— Не сработало. — Ничто не сработало бы. Она бы отправилась важно расхаживать по улицам голышом и абсолютно беззащитной, лишь бы доказать свою свободу. Все, за исключением абсолютной свободы, глубоко оскорбляло ее, как та клетка, из которой, как ей иногда казалось, она никогда не сбегала. Цена ее стратегии побега слишком высока. С побегами всегда так.

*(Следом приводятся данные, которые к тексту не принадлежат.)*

Organism: Prasinoderma coloniale
Source: MapMan bin assignment (PLAZA 5.0)

Genes assigned to this bin (1):
- PRCOL_00003242

MapMan bin: Photosynthesis > photophosphorylation > photosystem I > LHC-I complex > component LHCa3
Identifier: 1.1.4.1.3
Parent terms: is a Photosynthesis > photophosphorylation > photosystem I > LHC-I complex
29742.t000040 targets
Ricinus communis, PlantRegMap

Method: promoter scan with the factor's binding motif, no further support

Genes with the motif in their promoter (123):
30169.t000196, 46946.t000001, 30174.t000458, 31135.t000001, 30190.t000156, 30147.t000799, 31561.t000002, 52054.t000001, 28193.t000012, 29848.t000119, 30146.t000184, 46351.t000001, 30138.t000170, 50802.t000001, 30054.t000031, 29788.t000001, 28532.t000002, 29901.t000013, 30712.t000001, 47825.t000001, 48724.t000001, 30170.t000667, 29129.t000002, 30957.t000001, 33080.t000002,
33674.t000001, 44918.t000001, 27530.t000005, 42929.t000001, 31192.t000001, 29641.t000018, 35692.t000001, 30076.t000270, 45925.t000001, 30114.t000018, 29340.t000001, 29624.t000001, 27428.t000004, 45925.t000002, 29883.t000070, 29904.t000058, 29044.t000002, 29404.t000001, 29889.t000094, 29475.t000003, 29737.t000043, 30068.t000009, 30074.t000014, 58886.t000001, 27471.t000012,
28226.t000012, 36427.t000001, 31334.t000002, 56075.t000001, 28791.t000001, 30101.t000012, 29822.t000084, 29884.t000006, 29724.t000045, 30075.t000036, 29641.t000017, 29404.t000002, 29791.t000004, 40709.t000002, 55994.t000001, 29807.t000005, 29687.t000006, 33987.t000001, 45299.t000001, 28791.t000002, 30226.t000045, 30131.t000188, 29596.t000034, 29794.t000081, 58886.t000003,
30138.t000216, 31358.t000001, 32616.t000001, 29799.t000025, 29841.t000147, 29908.t000319, 47514.t000001, 46450.t000002, 30147.t000721, 28202.t000006, 59297.t000001, 29932.t000010, 29904.t000116, 55994.t000002, 27509.t000002, 45299.t000002, 34153.t000002, 31461.t000001, 27719.t000003, 30712.t000002, 30147.t000506, 30059.t000012, 27777.t000001, 30155.t000049, 37640.t000002,
34920.t000002, 30131.t000186, 29762.t000024, 27613.t000035, 34920.t000003, 31409.t000003, 30138.t000215, 29908.t000055, 29955.t000010, 60473.t000001, 29799.t000001, 30170.t000575, 29912.t000062, 29640.t000016, 30170.t000602, 29630.t000039, 30055.t000050, 28670.t000002, 29942.t000030, 30140.t000007, 29933.t000048, 30138.t000093, 29404.t000003
Pantothenate and CoA biosynthesis - Actinoalloteichus fjordicus
KEGG pathway acad00770
Organism: Actinoalloteichus fjordicus (Prokaryotes > Bacteria > Actinomycetota > Actinoalloteichus)
Class: Metabolism > Metabolism of cofactors and vitamins

## Pantothenate biosynthesis, valine/L-aspartate => pantothenate (module M00119, complete in this genome)
Step 1: L-Valine <=> 3-Methyl-2-oxobutanoic acid. L-Valine + 2-Oxoglutarate <=> 3-Methyl-2-oxobutanoic acid + L-Glutamate (R01214, EC 2.6.1.42). Catalysed by branched-chain amino acid aminotransferase: UA74_25040.
Step 2: 3-Methyl-2-oxobutanoic acid => 2-Dehydropantoate. 5,10-Methylenetetrahydrofolate + 3-Methyl-2-oxobutanoic acid + H2O <=> Tetrahydrofolate + 2-Dehydropantoate (R01226, EC 2.1.2.11). Catalysed by 3-methyl-2-oxobutanoate hydroxymethyltransferase: UA74_25175.
Step 3: 2-Dehydropantoate <=> (R)-Pantoate. (R)-Pantoate + NADP+ <=> 2-Dehydropantoate + NADPH + H+ (R02472, EC 1.1.1.169). Catalysed by 2-dehydropantoate 2-reductase: UA74_06855, UA74_07380.
Step 4: New starting compound: L-Aspartate => beta-Alanine. L-Aspartate <=> beta-Alanine + CO2 (R00489, EC 4.1.1.11). Catalysed by aspartate 1-decarboxylase: UA74_01600.
Step 5: (R)-Pantoate + beta-Alanine => Pantothenate. ATP + (R)-Pantoate + beta-Alanine <=> AMP + Diphosphate + Pantothenate (R02473, EC 6.3.2.1). Catalysed by pantoate--beta-alanine ligase: UA74_01595.

## Coenzyme A biosynthesis, pantothenate => CoA (module M00120, complete in this genome)
Step 1: Pantothenate => D-4'-Phosphopantothenate. ATP + Pantothenate <=> ADP + D-4'-Phosphopantothenate (R03018, EC 2.7.1.33). Catalysed by type I pantothenate kinase: UA74_30295; type III pantothenate kinase: UA74_01605.
Step 2: D-4'-Phosphopantothenate => (R)-4'-Phosphopantothenoyl-L-cysteine. CTP + D-4'-Phosphopantothenate + L-Cysteine <=> CMP + Diphosphate + (R)-4'-Phosphopantothenoyl-L-cysteine (R04231, EC 6.3.2.5). Catalysed by phosphopantothenoylcysteine decarboxylase / phosphopantothenate---cysteine ligase: UA74_12235.
Step 3: (R)-4'-Phosphopantothenoyl-L-cysteine => Pantetheine 4'-phosphate. (R)-4'-Phosphopantothenoyl-L-cysteine <=> Pantetheine 4'-phosphate + CO2 (R03269, EC 4.1.1.36). Catalysed by phosphopantothenoylcysteine decarboxylase / phosphopantothenate---cysteine ligase: UA74_12235.
Step 4: Pantetheine 4'-phosphate <=> Dephospho-CoA. ATP + Pantetheine 4'-phosphate <=> Diphosphate + Dephospho-CoA (R03035, EC 2.7.7.3). Catalysed by pantetheine-phosphate adenylyltransferase: UA74_25615.
Step 5: Dephospho-CoA => CoA. ATP + Dephospho-CoA <=> ADP + CoA (R00130, EC 2.7.1.24). Catalysed by dephospho-CoA kinase: UA74_10680.

## Further reactions
- 3-Aminopropanal => beta-Alanine. 3-Aminopropanal + NAD+ + H2O <=> beta-Alanine + NADH + H+ (R00904, EC 1.2.1.3). Catalysed by aldehyde dehydrogenase (NAD+): UA74_07955, UA74_13565, UA74_14380, UA74_27400.
- CoA + Apo-[acyl-carrier protein] => Acyl-carrier protein + Adenosine 3',5'-bisphosphate. CoA + Apo-[acyl-carrier protein] <=> Adenosine 3',5'-bisphosphate + Acyl-carrier protein (R01625, EC 2.7.8.7, 2.7.8.-). Catalysed by holo-[acyl-carrier protein] synthase: UA74_27990; enterobactin synthetase component D / holo-[acyl-carrier protein] synthase: UA74_14440; 4'-phosphopantetheinyl transferase: UA74_21000.
- Acyl-carrier protein => Pantetheine 4'-phosphate + Apo-[acyl-carrier protein]. Acyl-carrier protein + H2O <=> Pantetheine 4'-phosphate + Apo-[acyl-carrier protein] (R01623, EC 3.1.4.14). Catalysed by [acyl-carrier-protein] phosphodiesterase: UA74_13475.
- Pyruvate => (S)-2-Acetolactate. (S)-2-Acetolactate + CO2 <=> 2 Pyruvate (R00226, EC 2.2.1.6). Catalysed by acetolactate synthase I/II/III large subunit: UA74_25940; acetolactate synthase I/III small subunit: UA74_25935.
- (S)-2-Acetolactate => (R)-2,3-Dihydroxy-3-methylbutanoate. (R)-2,3-Dihydroxy-3-methylbutanoate + NADP+ <=> (S)-2-Acetolactate + NADPH + H+ (R04439, EC 1.1.1.86). Catalysed by ketol-acid reductoisomerase: UA74_25930.
- (R)-2,3-Dihydroxy-3-methylbutanoate => 3-Methyl-2-oxobutanoic acid. (R)-2,3-Dihydroxy-3-methylbutanoate <=> 3-Methyl-2-oxobutanoic acid + H2O (R04441, EC 4.2.1.9). Catalysed by dihydroxy-acid dehydratase: UA74_25950.
- 3-Ureidopropionate => beta-Alanine. 3-Ureidopropionate + H2O <=> beta-Alanine + CO2 + Ammonia (R00905, EC 3.5.1.6). Catalysed by beta-ureidopropionase / N-carbamoyl-L-amino-acid hydrolase: UA74_24015, UA74_26310.
- Pantetheine => Pantetheine 4'-phosphate. ATP + Pantetheine <=> ADP + Pantetheine 4'-phosphate (R02971, EC 2.7.1.33). Catalysed by type I pantothenate kinase: UA74_30295; type III pantothenate kinase: UA74_01605.
- N-((R)-Pantothenoyl)-L-cysteine => (R)-4'-Phosphopantothenoyl-L-cysteine. ATP + N-((R)-Pantothenoyl)-L-cysteine <=> ADP + (R)-4'-Phosphopantothenoyl-L-cysteine (R04391, EC 2.7.1.33). Catalysed by type I pantothenate kinase: UA74_30295; type III pantothenate kinase: UA74_01605.

## Modules complete in this genome
- Valine/isoleucine biosynthesis, pyruvate => valine / 2-oxobutanoate => isoleucine (M00019)
- Pantothenate biosynthesis, valine/L-aspartate => pantothenate (M00119)
- Coenzyme A biosynthesis, pantothenate => CoA (M00120)
Jcr4S15804.10, Jcr4S01272.40, Jcr4S01218.40, Jcr4S00343.70, Jcr4S10056.10, Jcr4S09430.10, Jcr4S21289.10, Jcr4S09500.20, Jcr4S00301.20, Jcr4S06847.10, Jcr4S00252.20, Jcr4S02053.30, Jcr4S15359.30, Jcr4S00979.10, Jcr4S02369.40, Jcr4S07596.20, Jcr4S09824.10, Jcr4S00194.30, Jcr4S05732.20, Jcr4S04027.60, Jcr4S19539.20, Jcr4S07191.10, Jcr4S07204.20, Jcr4S27380.20, Jcr4S05636.10,
Jcr4S00561.50, Jcr4S03280.40, Jcr4S00158.180, Jcr4S02914.40, Jcr4S09827.20, Jcr4S25985.20, Jcr4S20369.20, Jcr4S10890.20, Jcr4S04220.40, Jcr4S03594.30, Jcr4S13220.10, Jcr4S17562.10, Jcr4S12558.10, Jcr4S00795.10, Jcr4S02786.50, Jcr4S00294.90, Jcr4S00856.90, Jcr4S04401.20, Jcr4S05686.10, Jcr4S05502.10, Jcr4S02604.30, Jcr4S03088.10, Jcr4S00776.110, Jcr4S01599.10, Jcr4S05210.20,
Jcr4S02172.20, Jcr4S01145.10, Jcr4S02140.80, Jcr4S00132.30, Jcr4S12074.10, Jcr4S18292.10, Jcr4S02898.50, Jcr4S07701.30, Jcr4S08335.30, Jcr4U37278.10, Jcr4S02762.50, Jcr4S06059.10, Jcr4S02481.40, Jcr4S18925.10, Jcr4S06095.10, Jcr4S19708.10, Jcr4S26478.20, Jcr4S00721.100, Jcr4S01985.20, Jcr4S06677.20, Jcr4S07862.20, Jcr4S01777.80, Jcr4S05458.20, Jcr4S02432.20, Jcr4S09449.10,
Jcr4S01393.20, Jcr4S07966.20, Jcr4U31533.10, Jcr4S06243.10, Jcr4S00674.120, Jcr4S10051.10, Jcr4S07894.40, Jcr4S06464.20, Jcr4S12813.10, Jcr4S00293.80, Jcr4S13897.20, Jcr4S00584.110, Jcr4S01074.20, Jcr4S00003.130, Jcr4S13983.20, Jcr4S05693.60, Jcr4S00005.140, Jcr4S10884.20, Jcr4S00285.70, Jcr4S04858.20, Jcr4S13255.10, Jcr4S19653.10, Jcr4S03608.30, Jcr4S02649.20, Jcr4S03514.20,
Jcr4S04304.10, Jcr4S00098.180, Jcr4S23174.10, Jcr4S00032.30, Jcr4S12353.20, Jcr4S05691.70, Jcr4S15375.10, Jcr4S10734.20, Jcr4S00224.50, Jcr4S15845.10, Jcr4S02330.100, Jcr4S01605.60, Jcr4S00027.30, Jcr4S02100.20, Jcr4S06432.20, Jcr4S20075.10, Jcr4S01150.40, Jcr4S00002.250, Jcr4S00752.20, Jcr4S21223.10, Jcr4S09525.10, Jcr4S11218.10, Jcr4S00461.20, Jcr4S00588.30, Jcr4S00247.100,
Jcr4S01276.60, Jcr4S02434.20, Jcr4S00586.30, Jcr4S07493.20, Jcr4S01481.10, Jcr4S24839.20, Jcr4S20319.10, Jcr4S01188.20, Jcr4S27816.20, Jcr4S00501.40, Jcr4S09458.40, Jcr4S16348.10, Jcr4S16052.20, Jcr4S03953.40, Jcr4S09472.20, Jcr4S19550.20, Jcr4S01015.110, Jcr4S00334.10, Jcr4S01460.20, Jcr4S00288.90, Jcr4S02014.10, Jcr4S13544.10, Jcr4S09451.20, Jcr4S10443.10, Jcr4S01116.10,
Jcr4S07086.10, Jcr4S25599.10, Jcr4S00297.70, Jcr4S02521.20, Jcr4S24719.10, Jcr4S13041.10, Jcr4S02751.30, Jcr4S09637.10, Jcr4S00301.10, Jcr4S00160.90, Jcr4S00256.10, Jcr4U30601.10, Jcr4S06825.10, Jcr4S02833.80, Jcr4U33897.10, Jcr4S01691.10, Jcr4S00153.80, Jcr4U32715.10, Jcr4U29833.10, Jcr4S15869.10, Jcr4S26568.10, Jcr4S12740.10, Jcr4S02119.10, Jcr4S05638.20, Jcr4S21016.20,
Jcr4S09082.10, Jcr4S02034.30, Jcr4S08163.20, Jcr4S20916.20, Jcr4S00271.10, Jcr4S01317.10, Jcr4S01195.70, Jcr4S13527.20, Jcr4S24208.10, Jcr4S00236.30, Jcr4U29884.10, Jcr4S00435.20, Jcr4S07011.20, Jcr4S22730.10, Jcr4S07679.20, Jcr4S10939.20, Jcr4S01496.20, Jcr4S07335.10, Jcr4S07190.50, Jcr4S00232.80, Jcr4S02946.30, Jcr4S00738.40, Jcr4S00841.40, Jcr4S03565.40, Jcr4S00545.40,
Jcr4U38574.10, Jcr4S05847.20, Jcr4S01269.90, Jcr4S09509.20, Jcr4S19355.20, Jcr4S03812.20, Jcr4S01857.20, Jcr4S16926.10, Jcr4U31977.10, Jcr4S00137.120, Jcr4S00551.10, Jcr4S00867.60, Jcr4S01266.30, Jcr4S00433.50, Jcr4U28955.10, Jcr4S00008.250, Jcr4S03107.50, Jcr4U31025.20, Jcr4S02805.50, Jcr4S02003.10, Jcr4S14741.10, Jcr4S06345.20, Jcr4S28256.10, Jcr4S00682.10, Jcr4U34729.10,
Jcr4S01921.20, Jcr4S19413.20, Jcr4S05813.10, Jcr4S06157.40, Jcr4S01870.60, Jcr4S00051.110, Jcr4S03818.10, Jcr4S06889.30, Jcr4S13645.30, Jcr4S06194.20, Jcr4S00060.50, Jcr4S07093.30, Jcr4S04413.20, Jcr4S21606.10, Jcr4S25295.10, Jcr4S13459.10, Jcr4S06561.10, Jcr4S20964.10, Jcr4S12650.20, Jcr4S02426.60, Jcr4S00096.60, Jcr4U29226.10, Jcr4S02649.30, Jcr4S00007.340, Jcr4S00721.50,
Jcr4S26117.10, Jcr4S03592.20, Jcr4S10152.40, Jcr4S02652.70, Jcr4S03519.80, Jcr4S16779.10, Jcr4S14671.10, Jcr4S03255.20, Jcr4S00052.200, Jcr4S01453.50, Jcr4S21920.20, Jcr4S06305.20, Jcr4S16178.10, Jcr4S17700.20, Jcr4S05147.10, Jcr4S09158.10, Jcr4S02907.10, Jcr4S06579.30, Jcr4S10839.10, Jcr4S11884.20, Jcr4S00001.220, Jcr4S00067.170, Jcr4S00749.50, Jcr4S04875.20, Jcr4S01901.30,
Jcr4S21697.10, Jcr4U36292.10, Jcr4S00491.10, Jcr4S09385.40, Jcr4S00265.70, Jcr4S00080.30, Jcr4S03075.10, Jcr4S00012.50, Jcr4S09376.40, Jcr4S09224.20, Jcr4S04037.10, Jcr4S01322.70, Jcr4S23319.10, Jcr4S00021.10, Jcr4S00097.10, Jcr4S03725.10, Jcr4S20426.20, Jcr4S00077.70, Jcr4S00190.20, Jcr4S00294.80, Jcr4S04933.40, Jcr4S00503.10, Jcr4S00910.30, Jcr4S27069.10, Jcr4S00392.30,
Jcr4S14598.30, Jcr4S10135.10, Jcr4S00006.170, Jcr4S00651.60, Jcr4U30348.10, Jcr4S06766.20, Jcr4S00795.100, Jcr4S01962.70, Jcr4S24290.10, Jcr4S25463.10, Jcr4S10509.40, Jcr4S11502.30, Jcr4S00304.60, Jcr4S01730.60, Jcr4S15475.10, Jcr4S14369.20, Jcr4S13391.10, Jcr4S13184.30, Jcr4S10361.10, Jcr4S02344.10, Jcr4S28371.10, Jcr4S19228.20, Jcr4S12982.30, Jcr4S26949.20, Jcr4S12801.10,
Jcr4S10700.40, Jcr4S06228.50, Jcr4S01299.30, Jcr4S09458.30, Jcr4S09959.30, Jcr4S10845.20, Jcr4S04457.30, Jcr4U30541.10, Jcr4U31106.10, Jcr4S11623.20, Jcr4S01304.40, Jcr4S03771.20, Jcr4S27730.10, Jcr4S05803.20, Jcr4S07454.40, Jcr4S00191.40, Jcr4S18162.10, Jcr4S00067.130, Jcr4S03984.60, Jcr4S10464.20, Jcr4S00691.10, Jcr4S08667.10, Jcr4S18329.10, Jcr4S07259.20, Jcr4S01556.70,
Jcr4S00536.40, Jcr4S08437.20, Jcr4S05733.20, Jcr4S11472.20, Jcr4S08734.20, Jcr4S27739.10, Jcr4S10006.10, Jcr4S00184.10, Jcr4S17617.20, Jcr4S21935.10, Jcr4S02125.30, Jcr4S02201.20, Jcr4S10778.20, Jcr4S02039.70, Jcr4S07213.10, Jcr4S09763.20, Jcr4S03238.10, Jcr4S10490.20, Jcr4S14090.10, Jcr4S23138.20, Jcr4S02026.50, Jcr4S01836.10, Jcr4S26965.10, Jcr4S04945.30, Jcr4S00340.90,
Jcr4S03871.10, Jcr4S00202.20, Jcr4S07600.40, Jcr4S00076.10, Jcr4S03270.10, Jcr4S02567.10, Jcr4S07995.10, Jcr4U28912.20, Jcr4S00121.150, Jcr4S02628.10, Jcr4S02751.50, Jcr4S04125.20, Jcr4S05147.20, Jcr4S23221.10, Jcr4S03453.40, Jcr4S20953.10, Jcr4S13648.20, Jcr4S03552.30, Jcr4S00005.70, Jcr4S00587.160, Jcr4S02801.20, Jcr4S05200.20, Jcr4S06403.10, Jcr4S07978.10, Jcr4S15945.10,
Jcr4S02034.110, Jcr4S20818.20, Jcr4S02777.40, Jcr4S04182.10, Jcr4S27089.10, Jcr4S14874.10, Jcr4S16261.20, Jcr4S06442.10, Jcr4S05515.10, Jcr4S18983.10, Jcr4S06146.50, Jcr4S05430.30, Jcr4S16554.20, Jcr4S01957.20, Jcr4S07877.30, Jcr4S02818.30, Jcr4S10218.10, Jcr4S05892.10, Jcr4S01047.30, Jcr4S09362.20, Jcr4S01676.30, Jcr4S26015.10, Jcr4S09563.20, Jcr4S09012.10, Jcr4S28358.10,
Jcr4S01149.20, Jcr4S00716.60, Jcr4S00431.20, Jcr4S09263.10, Jcr4S06160.30, Jcr4S14705.10, Jcr4S00262.10, Jcr4S13308.10, Jcr4S03058.60, Jcr4S11035.30, Jcr4S11436.20, Jcr4S03344.50, Jcr4S04871.20, Jcr4U31485.10, Jcr4S07503.10, Jcr4S01888.20, Jcr4S10796.20, Jcr4S04970.20, Jcr4S03748.120, Jcr4S19082.10, Jcr4S04892.20, Jcr4S07990.60, Jcr4S17738.10, Jcr4S02147.10, Jcr4S01530.20,
Jcr4S03753.20, Jcr4S04020.40, Jcr4S20266.20, Jcr4S01187.50, Jcr4S04437.30, Jcr4S00170.180, Jcr4S13241.10, Jcr4S01215.70, Jcr4S01331.40, Jcr4S25780.10, Jcr4S00056.60, Jcr4S01169.30, Jcr4S01774.30, Jcr4S02847.50, Jcr4S02317.30, Jcr4S22938.10, Jcr4S11231.20, Jcr4S11145.20, Jcr4S17448.10, Jcr4S01744.10, Jcr4S00004.40, Jcr4S06968.30, Jcr4S07922.20, Jcr4S03868.30, Jcr4S10886.20,
Jcr4S09740.40, Jcr4S00003.210, Jcr4S25659.10, Jcr4S00779.10, Jcr4S25764.10, Jcr4S01036.10, Jcr4S00171.20, Jcr4S00514.160, Jcr4S03195.20, Jcr4S00200.10, Jcr4S19828.10, Jcr4S05986.20, Jcr4S00076.20, Jcr4S21938.40, Jcr4S01188.60, Jcr4S00925.50, Jcr4S02347.10, Jcr4S10737.10, Jcr4S28061.10, Jcr4S00038.30, Jcr4S01247.10, Jcr4S03450.20, Jcr4S00144.30, Jcr4S03164.10, Jcr4S25161.20,
Jcr4S04507.20, Jcr4S05341.30, Jcr4S12970.20, Jcr4S01848.20, Jcr4S01944.70, Jcr4S00546.10, Jcr4S08009.20, Jcr4S00005.130, Jcr4U31242.10, Jcr4S05659.30, Jcr4S00248.10, Jcr4S04872.10, Jcr4S02024.100, Jcr4U29226.30, Jcr4S08372.10, Jcr4S05471.100, Jcr4S01114.30, Jcr4S01434.40, Jcr4S02071.60, Jcr4S02860.20, Jcr4S00628.90, Jcr4S23441.10, Jcr4S00038.160, Jcr4S05244.10, Jcr4S01135.10,
Jcr4S02998.20, Jcr4S01720.10, Jcr4S03096.20, Jcr4S12203.10, Jcr4S19441.20, Jcr4S00720.20, Jcr4S05376.30, Jcr4S28665.20, Jcr4S00635.70, Jcr4U32715.20, Jcr4S22334.10, Jcr4S28331.10, Jcr4S00425.20, Jcr4S08867.10, Jcr4S11462.10, Jcr4S01274.40, Jcr4S16882.20, Jcr4S08958.20, Jcr4S00504.190, Jcr4S28227.40, Jcr4U32823.10, Jcr4S02298.20, Jcr4S01453.60, Jcr4S00052.160, Jcr4U32622.10,
Jcr4S03889.20, Jcr4S02707.10, Jcr4S01102.60, Jcr4S00248.20, Jcr4S08449.10, Jcr4S03255.30, Jcr4S01412.20, Jcr4S02300.40, Jcr4S14858.10, Jcr4U31966.20, Jcr4S14369.30, Jcr4S10685.10, Jcr4S00386.80, Jcr4S00037.270, Jcr4S08889.20, Jcr4S00865.60, Jcr4S06582.20, Jcr4S00171.70, Jcr4S00421.70, Jcr4S01315.30, Jcr4S11208.20, Jcr4S00470.80, Jcr4S00558.50, Jcr4S27698.20, Jcr4S00985.40,
Jcr4S00672.40, Jcr4S05541.10, Jcr4S00993.20, Jcr4S13176.10, Jcr4S07074.10, Jcr4S09392.20, Jcr4S04548.40, Jcr4S12766.10, Jcr4S19808.20, Jcr4S04932.20, Jcr4U29432.20, Jcr4S00602.10, Jcr4S01284.50, Jcr4S01639.20, Jcr4S06264.30, Jcr4S00937.20, Jcr4S20633.10, Jcr4S06714.30, Jcr4S09154.10, Jcr4U31372.30, Jcr4S04571.40, Jcr4S08160.10, Jcr4S00093.140, Jcr4S11504.10, Jcr4S03466.30,
Jcr4S02481.30, Jcr4S02759.50, Jcr4S07223.40, Jcr4S04791.10, Jcr4S00470.10, Jcr4S06460.50, Jcr4S19020.10, Jcr4S00100.220, Jcr4U31087.20, Jcr4S06077.10, Jcr4S05747.10, Jcr4S01272.30, Jcr4S05114.10, Jcr4S00074.80, Jcr4S13022.10, Jcr4S02674.70, Jcr4S26936.10, Jcr4S00079.60, Jcr4S05895.10, Jcr4S26926.30, Jcr4S16026.20, Jcr4S00167.190, Jcr4S03339.30, Jcr4S08101.20, Jcr4S04887.20,
Jcr4S04703.10, Jcr4S00087.40, Jcr4S12779.10, Jcr4S09323.10, Jcr4S21099.10, Jcr4S01286.60, Jcr4S27380.10, Jcr4S07657.30, Jcr4S00083.160, Jcr4S00055.90, Jcr4S00684.10, Jcr4S00187.50, Jcr4S09657.30, Jcr4S13195.20, Jcr4S00733.60, Jcr4S00888.60, Jcr4S04307.50, Jcr4S01605.20, Jcr4S05537.20, Jcr4S02321.70, Jcr4S25416.20, Jcr4S01265.30, Jcr4S04441.30, Jcr4S04786.20, Jcr4S00172.170,
Jcr4S01635.30, Jcr4S09899.10, Jcr4S01991.10, Jcr4S10982.30, Jcr4S04802.10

— Так сколько тебе лет, говоришь? — вновь надавила она.
Альтернатива была одна — заставить тебя переехать в Честер.
— Ты пытался. Под разными предлогами. Тебе пришлось бы вечно держать меня на цепи. Я бы удирала при каждой возможности и подпалила бы Честер, стоило тебе отвернуться, — и без сомнения подложила бы предварительно взрывчатку, чтобы превратить это в зрелищное шоу с фейерверками. — Я определяла себя неповиновением тебе.
Не знал, что ты это поняла.
— Я многое поняла. Я просто не тратила ничье время, ноя и ноя об этом.
Мы поможем тебе отстроить аббатство.
Она застыла. Она наслаждалась их взаимными подколами. Теперь уже нет.
— Я не просила тебя о помощи. Я в ней не нуждаюсь.
Вне зависимости от этого, мы поможем. Тебе нужно управлять аббатством.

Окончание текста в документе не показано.